- What you have to do
Would you retype, word for word, the line with "- Acetate [extracellular" and every line after it through the end of the records below?

- Recorded information
********
- 4-hydroxybenzoate [extracellular space] + H+ [extracellular space] ⇌ 4-hydroxybenzoate [cytosol] + H+ [cytosol]. 4-Hydroxybenzoate transport via proton symport, encoded by Serratia_liquefaciens_S45_bc45__testmultiplegenomes.RAST.CDS.2855 or Serratia_liquefaciens_S45_bc45__testmultiplegenomes.RAST.CDS.1096 or Serratia_liquefaciens_S45_bc45__testmultiplegenomes.RAST.CDS.677 or Serratia_liquefaciens_S45_bc45__testmultiplegenomes.RAST.CDS.3223 or Serratia_liquefaciens_S45_bc45__testmultiplegenomes.RAST.CDS.2997.
- Acetaldehyde [extracellular space] ⇌ Acetaldehyde [cytosol]. Acetaldehyde Reversible Transport, no gene assigned.
- N-acetyl-D-glucosamine [extracellular space] + Phosphoenolpyruvate [cytosol] → N-acetyl-D-glucosamine 6-phosphate(2-) [cytosol] + Pyruvate [cytosol]. N-Acetyl-D-glucosamine transport via PEP:Pyr PTS, encoded by Serratia_liquefaciens_S45_bc45__testmultiplegenomes.RAST.CDS.3394.
- H+ [extracellular space] + Pyruvate [extracellular space] ⇌ H+ [cytosol] + Pyruvate [cytosol]. Transport of Pyruvate Reversible via Proton Symport, encoded by Serratia_liquefaciens_S45_bc45__testmultiplegenomes.RAST.CDS.1347 or Serratia_liquefaciens_S45_bc45__testmultiplegenomes.RAST.CDS.1348 or Serratia_liquefaciens_S45_bc45__testmultiplegenomes.RAST.CDS.1349.
- Acetate [extracellular space] + H+ [extracellular space] ⇌ Acetate [cytosol] + H+ [cytosol]. Acetate Reversible Transport via Proton Symport, encoded by Serratia_liquefaciens_S45_bc45__testmultiplegenomes.RAST.CDS.1223.
- Adenine [extracellular space] + H+ [extracellular space] ⇌ Adenine [cytosol] + H+ [cytosol]. adenine transport in via proton symport, reversible, encoded by Serratia_liquefaciens_S45_bc45__testmultiplegenomes.RAST.CDS.1912.
- Adenosylcobalamin [extracellular space] + ATP [cytosol] + H2O [cytosol] → Adenosylcobalamin [cytosol] + ADP [cytosol] + H+ [cytosol] + phosphate [cytosol]. Adenosylcobalamin transport via ABC system, encoded by Serratia_liquefaciens_S45_bc45__testmultiplegenomes.RAST.CDS.4955 or Serratia_liquefaciens_S45_bc45__testmultiplegenomes.RAST.CDS.1118 or Serratia_liquefaciens_S45_bc45__testmultiplegenomes.RAST.CDS.4953.
- 2-Oxoglutarate [extracellular space] + H+ [extracellular space] ⇌ 2-Oxoglutarate [cytosol] + H+ [cytosol]. 2-oxoglutarate reversible transport via symport, encoded by Serratia_liquefaciens_S45_bc45__testmultiplegenomes.RAST.CDS.3063 or Serratia_liquefaciens_S45_bc45__testmultiplegenomes.RAST.CDS.1164.
- D-Alanyl-D-alanine [extracellular space] + ATP [cytosol] + H2O [cytosol] → ADP [cytosol] + D-Alanyl-D-alanine [cytosol] + H+ [cytosol] + phosphate [cytosol]. D-alanyl-D-alanine (DalaDala) transport via ABC system, encoded by Serratia_liquefaciens_S45_bc45__testmultiplegenomes.RAST.CDS.1782 or Serratia_liquefaciens_S45_bc45__testmultiplegenomes.RAST.CDS.1780 or Serratia_liquefaciens_S45_bc45__testmultiplegenomes.RAST.CDS.1784 or Serratia_liquefaciens_S45_bc45__testmultiplegenomes.RAST.CDS.1783 or Serratia_liquefaciens_S45_bc45__testmultiplegenomes.RAST.CDS.1781.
********
- Response area
- Acetate [extracellular space] + H+ [extracellular space] ⇌ Acetate [cytosol] + H+ [cytosol]. Acetate Reversible Transport via Proton Symport, encoded by Serratia_liquefaciens_S45_bc45__testmultiplegenomes.RAST.CDS.1223.
- Adenine [extracellular space] + H+ [extracellular space] ⇌ Adenine [cytosol] + H+ [cytosol]. adenine transport in via proton symport, reversible, encoded by Serratia_liquefaciens_S45_bc45__testmultiplegenomes.RAST.CDS.1912.
- Adenosylcobalamin [extracellular space] + ATP [cytosol] + H2O [cytosol] → Adenosylcobalamin [cytosol] + ADP [cytosol] + H+ [cytosol] + phosphate [cytosol]. Adenosylcobalamin transport via ABC system, encoded by Serratia_liquefaciens_S45_bc45__testmultiplegenomes.RAST.CDS.4955 or Serratia_liquefaciens_S45_bc45__testmultiplegenomes.RAST.CDS.1118 or Serratia_liquefaciens_S45_bc45__testmultiplegenomes.RAST.CDS.4953.
- 2-Oxoglutarate [extracellular space] + H+ [extracellular space] ⇌ 2-Oxoglutarate [cytosol] + H+ [cytosol]. 2-oxoglutarate reversible transport via symport, encoded by Serratia_liquefaciens_S45_bc45__testmultiplegenomes.RAST.CDS.3063 or Serratia_liquefaciens_S45_bc45__testmultiplegenomes.RAST.CDS.1164.
- D-Alanyl-D-alanine [extracellular space] + ATP [cytosol] + H2O [cytosol] → ADP [cytosol] + D-Alanyl-D-alanine [cytosol] + H+ [cytosol] + phosphate [cytosol]. D-alanyl-D-alanine (DalaDala) transport via ABC system, encoded by Serratia_liquefaciens_S45_bc45__testmultiplegenomes.RAST.CDS.1782 or Serratia_liquefaciens_S45_bc45__testmultiplegenomes.RAST.CDS.1780 or Serratia_liquefaciens_S45_bc45__testmultiplegenomes.RAST.CDS.1784 or Serratia_liquefaciens_S45_bc45__testmultiplegenomes.RAST.CDS.1783 or Serratia_liquefaciens_S45_bc45__testmultiplegenomes.RAST.CDS.1781.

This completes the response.